Exercise 9.9 Suppose you are given a binary search tree with n nodes and a height of at most \(2\log \texttt{n}-2\). Is it always possible to colour the nodes red and black so that the tree satisfies the black-height and no-red-edge properties? If so, can it also be made to satisfy the left-leaning property?

Exercise 9.10 Suppose you have two red-black trees \(T_1\) and \(T_2\) that have the same black height, \(h\), and such that the largest key in \(T_1\) is smaller than the smallest key in \(T_2\). Show how to merge \(T_1\) and \(T_2\) into a single red-black tree in \(O(h)\) time.

Exercise 9.11 Extend your solution to Exercise 9.10 to the case where the two trees \(T_1\) and \(T_2\) have different black heights, \(h_1\neq h_2\).

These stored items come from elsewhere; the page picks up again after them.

- 1D-myo-inositol-1,3,4-trisphosphate + ATP → 1D-myo-inositol-1,3,4,5-tetrakisphosphate + ADP + H+ in the cytosol. ATP:1D-myo-inositol-1,3,4-trisphosphate 5-phosphotransferase (EC 2.7.1.159), encoded by ITPK1.
- 1D-myo-inositol-1,3,4-trisphosphate + ATP → 1D-myo-inositol-1,3,4,6-tetrakisphosphate + ADP + H+ in the cytosol. ATP:1D-myo-inositol-1,3,4-trisphosphate 6-phosphotransferase (EC 2.7.1.159), encoded by ITPK1.
- 1D-myo-inositol-1,3,4,6-tetrakisphosphate + ATP → 1D-myo-inositol-1,3,4,5,6-pentakisphosphate + ADP + H+ in the cytosol. ATP:1D-myo-inositol-1,3,4,6-tetrakisphosphate 5-phosphotransferase (EC 2.7.1.140), encoded by IPMK.
- 1D-myo-inositol-1,3,4-trisphosphate + H2O → 1D-myo-inositol-3,4-bisphosphate + Pi in the cytosol. D-myo-Inositol 1,3,4-trisphosphate 1-phosphohydrolase (EC 3.1.3.57), encoded by INPP1.
- 1D-myo-inositol-3,4-bisphosphate + H2O → 1D-myo-inositol-3-phosphate + Pi in the cytosol. D-myo-Inositol-3,4-bisphosphate 4-phosphohydrolase (EC 3.1.3.66), encoded by INPP4A or INPP4B.
- 1D-myo-inositol-1,3,4-trisphosphate + H2O → inositol-1,3-bisphosphate + Pi in the cytosol. 1D-myo-inositol-1,3,4-trisphosphate hydrolysis, no gene assigned.
- H2O + inositol-1,3-bisphosphate → inositol-1-phosphate + Pi in the cytosol. D-myo-Inositol-1,3-bisphosphate 3-phosphohydrolase (EC 3.1.3.64), encoded by MTM1.
- 1-phosphatidyl-1D-myo-inositol-4-phosphate + H2O → 1,2-diacylglycerol-LD-PI pool + 1D-myo-inositol-1,4-bisphosphate + H+ in the cytosol. phosphoinositide phospholipase C (1-phosphatidyl-1D-myo-inositol-4-phosphate) (EC 3.1.4.11), encoded by PLCB4 or PLCH1 or PLCD4 or PLCG1 or PLCB2 or PLCE1 or PLCZ1 or PLCH2 or PLCB3 or PLCD3 or PLCB1 or PLCD1 or PLCG2 or PLCXD2.
- 1-phosphatidyl-1D-myo-inositol-3-phosphate + ATP → ADP + H+ + phosphatidylinositol-3,5-bisphosphate in the cytosol. 1-phosphatidylinositol-4-phosphate 5-kinase (EC 2.7.1.68), encoded by PIP5K1B or PIP5K1A or PIP5KL1 or PIP5K1C.
- ATP + PI pool → 1-phosphatidyl-1D-myo-inositol-5-phosphate + ADP + H+ in the Golgi apparatus. 1-phosphatidylinositol-4-phosphate 5-kinase (PI pool) (EC 2.7.1.68), encoded by PIP5K1B or PIP5K1A or PIP5KL1 or PIP5K1C. PMID 9211928, 10231032, 11493657, 10358929.
- 1-phosphatidyl-1D-myo-inositol-5-phosphate + H2O → PI pool + Pi in the Golgi apparatus. phosphatidylinositol-3,4,5-trisphosphate 3-phosphatase (EC 3.1.3.67), encoded by TPTE2 or PTEN. PMID 7556092, 9367831.
- 1-phosphatidyl-1D-myo-inositol-5-phosphate + ATP → 1-phosphatidyl-myo-inositol-3,5-bisphosphate + ADP + H+ in the Golgi apparatus. phosphatidylinositol 3-kinase (1-phosphatidyl-1D-myo-inositol-5-phosphate) (EC 2.7.1.137), encoded by PIK3C3. PMID 9211928, 9043658, 11493657, 10358929.
- ATP + PI pool → 1-phosphatidyl-1D-myo-inositol-5-phosphate + ADP + H+ in the endoplasmic reticulum. 1-phosphatidylinositol-4-phosphate 5-kinase (PI pool) (EC 2.7.1.68), encoded by PIP5K1B or PIP5K1A or PIP5KL1 or PIP5K1C. PMID 9211928, 10231032, 11493657, 10358929.
- 1-phosphatidyl-1D-myo-inositol-5-phosphate + H2O → PI pool + Pi in the endoplasmic reticulum. phosphatidylinositol-3,4,5-trisphosphate 3-phosphatase (EC 3.1.3.67), encoded by TPTE2 or PTEN. PMID 7556092, 9367831.
- ATP + PI pool → 1-phosphatidyl-1D-myo-inositol-3-phosphate + ADP + H+ in the endoplasmic reticulum. ATP:1-phosphatidyl-1D-myo-inositol 3-phosphotransferase (EC 2.7.1.154), encoded by (PIK3C2A and PIK3C2B) or PIK3C2G.
- 1-phosphatidyl-1D-myo-inositol-5-phosphate + ATP → 1-phosphatidyl-myo-inositol-3,5-bisphosphate + ADP + H+ in the endoplasmic reticulum. phosphatidylinositol 3-kinase (1-phosphatidyl-1D-myo-inositol-5-phosphate) (EC 2.7.1.137), encoded by PIK3C3. PMID 9211928, 9043658, 11493657, 10358929.
- 1-phosphatidyl-1D-myo-inositol-5-phosphate + ATP → ADP + H+ + phosphatidylinositol-3,5-bisphosphate in the endoplasmic reticulum. phosphatidylinositol-4-phosphate 3-kinase (EC 2.7.1.154), encoded by (PIK3C2A and PIK3C2B) or PIK3C2G.
- 1D-myo-inositol-1,3,4,5-tetrakisphosphate + ATP → 1D-myo-inositol-1,3,4,5,6-pentakisphosphate + ADP + H+ in the nucleus. inositol polyphosphate multikinase (1D-myo-inositol-1,3,4,5-tetrakisphosphate) (EC 2.7.1.151), encoded by IPMK.
- 1D-myo-inositol-1,4,5,6-tetrakisphosphate + ATP → 1D-myo-inositol-1,3,4,5,6-pentakisphosphate + ADP + H+ in the nucleus. ATP:1D-myo-inositol-1,4,5,6-tetrakisphosphate 3-phosphotransferase (EC 2.7.1.151), encoded by IPMK.
- ATP + D-myo-inositol-1,4,5-trisphosphate → 1D-myo-inositol-1,4,5,6-tetrakisphosphate + ADP + H+ in the nucleus. ATP:1D-myo-inositol-1,4,5-trisphosphate 6-phosphotransferase (EC 2.7.1.151), encoded by IPMK.
- ATP + D-myo-inositol-1,4,5-trisphosphate → 1D-myo-inositol-1,3,4,5-tetrakisphosphate + ADP + H+ in the nucleus. ATP:1D-myo-inositol-1,4,5-trisphosphate 3-phosphotransferase (EC 2.7.1.151), encoded by IPMK.
- H2O + phosphatidylinositol-3,4,5-trisphosphate → phosphatidylinositol-4,5-bisphosphate + Pi in the nucleus. Phosphatidylinositol-3,4,5-trisphosphate 3-phosphohydrolase (EC 3.1.3.67), encoded by PTEN.
- ATP + phosphatidylinositol-4,5-bisphosphate → ADP + H+ + phosphatidylinositol-3,4,5-trisphosphate in the nucleus. ATP:1-phosphatidyl-1D-myo-inositol-4,5-bisphosphate 3-phosphotransferase (EC 2.7.1.153), encoded by PIK3CB or PIK3CG or PIK3CA or PIK3CD.
- H2O + phosphatidylinositol-3,4,5-trisphosphate → 1-phosphatidyl-1D-myo-inositol-3,4-bisphosphate + Pi in the nucleus. 1-phosphatidyl-1D-myo-inositol-3,4,5-trisphosphate 5-phosphohydrolase (EC 3.1.3.36, 3.1.3.86), encoded by INPPL1 or INPP5D.
- 1-phosphatidyl-1D-myo-inositol-3,4-bisphosphate + H2O → 1-phosphatidyl-1D-myo-inositol-4-phosphate + Pi in the nucleus. 1-Phosphatidyl-1D-myo-inositol 3,4-bisphosphate 3-phosphohydrolase (EC 3.1.3.64), encoded by MTM1.
- 1-phosphatidyl-1D-myo-inositol-4-phosphate + ATP → 1-phosphatidyl-1D-myo-inositol-3,4-bisphosphate + ADP + H+ in the nucleus. ATP:1-phosphatidyl-1D-myo-inositol-4-phosphate 3-phosphotransferase (EC 2.7.1.154), encoded by (PIK3C2A and PIK3C2B) or PIK3C2G.
- 1-phosphatidyl-1D-myo-inositol-3,4-bisphosphate + H2O → 1-phosphatidyl-1D-myo-inositol-3-phosphate + Pi in the nucleus. 1-phosphatidyl-1D-myo-inositol-3,4-bisphosphate 4-phosphohydrolase (EC 3.1.3.66), encoded by INPP4A or INPP4B.
- 1-phosphatidyl-1D-myo-inositol-3-phosphate + H2O → PI pool + Pi in the nucleus. 1-Phosphatidyl-1D-myo-inositol 3-phosphate 3-phosphohydrolase (EC 3.1.3.64, 3.1.3.67), encoded by MTM1.
- ATP + PI pool → 1-phosphatidyl-1D-myo-inositol-3-phosphate + ADP + H+ in the nucleus. ATP:1-phosphatidyl-1D-myo-inositol 3-phosphotransferase (EC 2.7.1.137), encoded by PIK3C3.
- 1-phosphatidyl-1D-myo-inositol-3-phosphate + ATP → 1-phosphatidyl-1D-myo-inositol-3,4-bisphosphate + ADP + H+ in the nucleus. 1-phosphatidyl-1D-myo-inositol-3-phosphate phosphorylation (EC 2.7.1.68), encoded by PIP5K1B or PIP5K1A or PIP5KL1 or PIP5K1C.
- 1-phosphatidyl-1D-myo-inositol-3,4-bisphosphate + ATP → ADP + H+ + phosphatidylinositol-3,4,5-trisphosphate in the nucleus. 1-phosphatidyl-1D-myo-inositol-3,4-bisphosphate phosphorylation (EC 2.7.1.68), encoded by PIP5K1B or PIP5K1A or PIP5KL1.
- ATP + PI pool → 1-phosphatidyl-1D-myo-inositol-4-phosphate + ADP + H+ in the nucleus. ATP:1-Phosphatidyl-1D-myo-inositol 4-phosphotransferase (EC 2.7.1.67), encoded by PI4K2B or PI4KB or PI4K2A or PI4KA.
- 1-phosphatidyl-1D-myo-inositol-4-phosphate + H2O → PI pool + Pi in the nucleus. ATP:1-Phosphatidyl-1D-myo-inositol 4-phosphotransferase, no gene assigned.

The running-time should be \(O(\max\{h_1,h_2\})\).

Exercise 9.12 Prove that, during an add(x) operation, an AVL tree must perform at most one rebalancing operation (that involves at most two rotations; see Figure 9.10). Give an example of an AVL tree and a remove(x) operation on that tree that requires on the order of \(\log \texttt{n}\) rebalancing operations.

Exercise 9.13 Implement an AVLTree class that implements AVL trees as described above. Compare its performance to that of the RedBlackTree implementation. Which implementation has a faster find(x) operation?

Exercise 9.14 Design and implement a series of experiments that compare the relative performance of find(x), add(x), and remove(x) for the SSet implemeentations SkiplistSSet, ScapegoatTree, Treap, and RedBlackTree. Be sure to include multiple test scenarios, including cases where the data is random, already sorted, is removed in random order, is removed in sorted order, and so on.